Apesar do Zoneamento Agrícola indicar a janela de semeadura do trigo no Paraná de 21 de março até 31 de julho (com nível de risco de 20%), a intensificação das operações de semeadura começa agora, após o término da colheita de verão. O Paraná responde, atualmente, por mais de 50% da área cultivada com trigo no Brasil, mantendo mais de uma milhão de hectares com o cereal nas últimas três safras.
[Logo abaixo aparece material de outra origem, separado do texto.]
Fatty Acid Degradation in Limosilactobacillus fermentum
Subsystem of Lactobacillus fermentum strain LfQi6 (Tjmoutinho/Lactobacillus), a genome-scale metabolic model of Limosilactobacillus fermentum. It holds 3 reactions and 8 genes.
The model file names no subsystems; reactions are grouped by the subsystem or pathway that their identifiers have in BiGG, VMH, KEGG or MetaCyc.

1. (S)-3-Hydroxybutanoyl-CoA:NAD+ oxidoreductase (rxn01451_c), EC 1.1.1.211, 1.1.1.35
   NAD + (S)-3-Hydroxybutyryl-CoA <=> NADH + H+ + Acetoacetyl-CoA  (cytosol)
   Genes: 1613__SBML_DOT SBML_DOT__peg_._1829 or 1613__SBML_DOT SBML_DOT__peg_._1829

2. Acetyl-CoA:acetyl-CoA C-acetyltransferase (rxn00178_c), EC 2.3.1.9
   2 Acetyl-CoA <=> CoA + Acetoacetyl-CoA  (cytosol)
   Genes: 1613__SBML_DOT SBML_DOT__peg_._1839 or 1613__SBML_DOT SBML_DOT__peg_._1839

3. primary_alcohol:NAD+ oxidoreductase (rxn05871_c), EC 1.1.1.1, 1.1.1.71
   NAD + 1-Alcohol <=> NADH + H+ + RCHO  (cytosol)
   Genes: 1613__SBML_DOT SBML_DOT__peg_._1201 or 1613__SBML_DOT SBML_DOT__peg_._1524 or 1613__SBML_DOT SBML_DOT__peg_._1635 or 1613__SBML_DOT SBML_DOT__peg_._499 or 1613__SBML_DOT SBML_DOT__peg_._564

As épocas de semeadura do trigo são definidas de acordo com o Zoneamento Agrícola de Risco Climático (Zarc), que objetiva a redução dos riscos com fatores que ocasionam perdas de produtividade, principalmente a geada (na fase de florescimento), déficit hídrico (nas fases de estabelecimento inicial da cultura e de enchimento de grãos) e com chuva na colheita (para evitar a germinação de grãos na espiga). As datas de semeadura são em função do nível de risco de perda de safra (20, 30 ou 40%). A recomendação ao produtor é estabelecer a semeadura no Paraná entre 21 de março à 31 de julho, para o risco de 20% que possibilita contratar o seguro agrícola.
Como o Paraná possui distintas condições climáticas regionais, existem várias épocas de semeadura no Estado, considerando tanto os riscos climáticos, como o ciclo das cultivares (precoce, médio e tardio). De forma simplificada, a semeadura do trigo no Paraná inicia no final de março nas regiões Norte e Noroeste, avançando para a região Oeste (meados de abril), depois para a região de maior altitude do Centro-Oeste e Centro-Leste (final de abril até o mês de maio), e finalmente alcançando a região mais fria no Centro-Sul e Sudeste (meados de junho até início de julho).
A orientação do pesquisador Sérgio Ricardo Silva é seguir rigorosamente o Zoneamento Agrícola, semeando o trigo nas épocas indicadas e, de preferência, escalonando a semeadura em períodos espaçados de 10 a 14 dias. “Essa estratégia permite reduzir riscos climáticos, evitando que toda a lavoura fique comprometida no caso de alguma intempérie, como granizo, geada, seca ou chuva na colheita”, avalia o pesquisador, lembrando que o escalonamento também ajuda no escape de doença como a giberela e a brusone que atacam durante o período de espigamento do trigo.
Escolha da cultivar
De acordo com a Comissão Brasileira de Pesquisa de Trigo e Triticale, atualmente o produtor dispõe de 52 cultivares de trigo indicadas para cultivo no Paraná. A busca da cultivar “completa ou perfeita” pode levar a frustrações, já que não existe uma cultivar que seja simultaneamente produtiva, resistente a todas as pragas e doenças, eficiente no uso de todos os nutrientes e adaptadas a todas regiões de cultivo.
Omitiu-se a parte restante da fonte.